By Caitlin Kelly
The left shoulder got the polio shot, the right one got the hepatitis shot. I took my typhus vaccine orally, four pills over eight days, which made my head feel like a block of cement.
Next up, Malarone, for malaria.
I leave today from my home in New York to fly to Atlanta, then on to Managua. Tomorrow morning, we fly in a plane so small we all have to get weighed, 90 minutes northeast to Puerto Cabezas, on the Caribbean coast, our headquarters for the week.
From there, we’ll travel two hours inland to visit villages where WaterAid, a British-based charity, is helping to create better sanitation. The team includes Jennifer Barbour, a blogger from Maine, Rodrigo Cruz, a fellow freelancer, and photographer from Cuernavaca, Mexico, and two WaterAid staff; Alanna Imbach, who invited me, is listed here.
Jennifer’s post about the trip offers a lot of great detail about the country.
My role on this journey is to report and interview locals and in-country staff about their experiences with WaterAid, then write stories for the group that they can use in any way they find useful — sending them to the media or to potential donors.
I’ve never done anything like this, so I’m excited and honored to be given the opportunity and challenge of making a remote and unfamiliar place, and the work they’re doing there, into compelling narratives.
But the fundamentals of reporting remain constant:
listen, ask thoughtful questions, watch carefully, behave with cultural sensitivity in dress and demeanor, take photos for later reference, soak up the atmosphere so a reader thousands of miles away feels like they’re sitting beside us…
The other remote places I’ve previously been?

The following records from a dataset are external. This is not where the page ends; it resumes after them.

Pathway: Pentose and glucuronate interconversions - Cyprinodon tularosa (White Sands pupfish)
KEGG pathway ctul00040
Organism: Cyprinodon tularosa (White Sands pupfish) (Eukaryotes > Animals > Fishes > other Teleostei)
Class: Metabolism > Carbohydrate metabolism

## Glucuronate pathway (uronate pathway) (module M00014, complete in this genome)
Step 1: UDP-glucose <=> UDP-glucuronate. UDP-glucose + H2O + 2 NAD+ <=> UDP-glucuronate + 2 NADH + 2 H+ (R00286, EC 1.1.1.22). Catalysed by UDPglucose 6-dehydrogenase: ugdh (119774991).
Step 2: UDP-glucuronate <=> beta-D-Glucuronoside. UDP-glucuronate + ROH <=> UDP + beta-D-Glucuronoside (R01383, EC 2.4.1.17). Catalysed by glucuronosyltransferase: 119775950, 119776834, 119776865, 119776866, 119776868, 119779221, 119779222, 119787365, 119792911, 119792955, 119793000, 119793368, 119795798, ugt5g1 (119795799), 119796251, 119797364, 119797921, 119797922, 119797928, 119797931, 119797933.
Step 3: beta-D-Glucuronoside => D-Glucuronate. H2O + beta-D-Glucuronoside <=> D-Glucuronate + Alcohol (R01478, EC 3.2.1.31). Catalysed by beta-glucuronidase: gusb (119775640); klotho: kl (119779202).
Step 4: D-Glucuronate <=> L-Gulonate. L-Gulonate + NADP+ <=> D-Glucuronate + NADPH + H+ (R01481, EC 1.1.1.2). Catalysed by alcohol dehydrogenase (NADP+): akr1a1a (119786558), akr1a1b (119787595).
Step 5: L-Gulonate <=> 3-Dehydro-L-gulonate. L-Gulonate + NAD+ <=> 3-Dehydro-L-gulonate + NADH + H+ (R02640, EC 1.1.1.45). Catalysed by L-gulonate 3-dehydrogenase: cryl1 (119772901).
Step 6: 3-Dehydro-L-gulonate <=> L-Xylulose. Reaction R01905. No gene of this genome is placed on this step.
Step 7: L-Xylulose <=> Xylitol. Xylitol + NADP+ <=> L-Xylulose + NADPH + H+ (R01904, EC 1.1.1.10). Catalysed by L-xylulose reductase: dcxr (119796106).
Step 8: Xylitol <=> D-Xylulose. Xylitol + NAD+ <=> D-Xylulose + NADH + H+ (R01896, EC 1.1.1.14). Catalysed by L-iditol 2-dehydrogenase: sord (119782760).
Step 9: D-Xylulose <=> D-Xylulose 5-phosphate. ATP + D-Xylulose <=> ADP + D-Xylulose 5-phosphate (R01639, EC 2.7.1.17). Catalysed by xylulokinase: xylb (119777279).

## Further reactions
* D-Glucose 1-phosphate => UDP-glucose. UTP + D-Glucose 1-phosphate <=> Diphosphate + UDP-glucose (R00289, EC 2.7.7.9). Catalysed by UTP--glucose-1-phosphate uridylyltransferase: 119778668, ugp2b (119798091).
* D-Glucuronate <=> D-Glucuronate 1-phosphate. ATP + D-Glucuronate <=> ADP + D-Glucuronate 1-phosphate (R01476, EC 2.7.1.43). Catalysed by glucuronokinase: 119795251.
* Xylitol <=> D-Xylose. Xylitol + NADP+ <=> D-Xylose + NADPH + H+ (R01431, EC 1.1.1.21). Catalysed by aldehyde reductase: 119795742.
* D-Xylose => D-Xylonolactone. D-Xylose + NADP+ <=> D-Xylonolactone + NADPH + H+ (R01430, EC 1.1.1.179). Catalysed by dihydrodiol dehydrogenase / D-xylose 1-dehydrogenase (NADP): 119795117, 119795140, dhdh.1 (119795142).
* D-Ribulose 5-phosphate <=> D-Xylulose 5-phosphate (R01529, EC 5.1.3.1). Catalysed by ribulose-phosphate 3-epimerase: rpe (119788767).
* D-Ribulose <=> D-Ribulose 5-phosphate. ATP + D-Ribulose <=> ADP + D-Ribulose 5-phosphate (R01526, EC 2.7.1.47). Catalysed by D-ribulokinase: fggy (119772326).
* L-Arabitol <=> L-Arabinose. L-Arabitol + NAD+ <=> L-Arabinose + NADH + H+ (R01758, EC 1.1.1.21). Catalysed by aldehyde reductase: 119795742.
* L-Arabitol <=> L-Arabinose. L-Arabitol + NADP+ <=> L-Arabinose + NADPH + H+ (R01759, EC 1.1.1.21). Catalysed by aldehyde reductase: 119795742.
* D-Ribitol 5-phosphate <=> CDP-ribitol. CTP + D-Ribitol 5-phosphate <=> Diphosphate + CDP-ribitol (R02921, EC 2.7.7.40). Catalysed by D-ribitol-5-phosphate cytidylyltransferase: crppa (119779768).

## Modules complete in this genome
* Glucuronate pathway (uronate pathway) (M00014)
Cobalamin transport and metabolism - Phototrophicus methaneseepsis
KEGG pathway pmet04980
Organism: Phototrophicus methaneseepsis (Prokaryotes > Bacteria > Chloroflexota > Phototrophicus)
Class: Organismal Systems > Digestive system

[Interactions and regulation (reference wiring, genes placed by orthology)]
- G4Y79_05910 [MMAB] activates Cob(II)alamin by binding.
- Cobamide coenzyme activates scpA/G4Y79_16955 [MUT].
- Cobamide coenzyme binds meaB.
- meaB binds scpA/G4Y79_16955 [MUT].

[Genes]
- G4Y79_05910: cob(I)yrinic acid a,c-diamide adenosyltransferase [K00798; EC 2.5.1.17]
- meaB (G4Y79_16945): methylmalonyl Co-A mutase-associated GTPase MeaB [K07588; EC 3.6.5.-]
- scpA (G4Y79_16950): methylmalonyl-CoA mutase [K01847; EC 5.4.99.2]
- G4Y79_16955: methylmalonyl-CoA mutase small subunit [K01847; EC 5.4.99.2]
- metH (G4Y79_24120): methionine synthase [K00548; EC 2.1.1.13]
MapMan bin: Photosynthesis > photophosphorylation > photosystem I > PS-I complex > component PsaK
Species: Physcomitrium patens
Database: MapMan bin assignment (MapMan store resource 542)
Identifier: 1.1.4.2.11
Parent terms: is a Photosynthesis > photophosphorylation > photosystem I > PS-I complex

Genes assigned to this bin (3):
- pp3c13_10520v3.1
- pp3c3_10740v3.1
- pp3c13_10540v3.1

Rural Kenya, Tanzania and an Arctic village of 500 near the Arctic circle, Salluit, Quebec — all in my late 20s, a few decades ago.
Alanna has warned us that the poverty we’ll see is quite devastating, and will likely affect us emotionally.
I speak Spanish but we’ll mostly rely on interpreters into the local language, Miskitu.
I’ve never been to Nicaragua before but was lucky enough to know a guy in Colorado who writes its guidebooks and referred to me a young woman in-country who gave me ace advice.
This will be the 38th country I’ve been to (so far!)
It’s a working trip, with long days; our one free day is the last one, in Managua.
I’ll be blogging from there, with images, so I hope you enjoy the journey.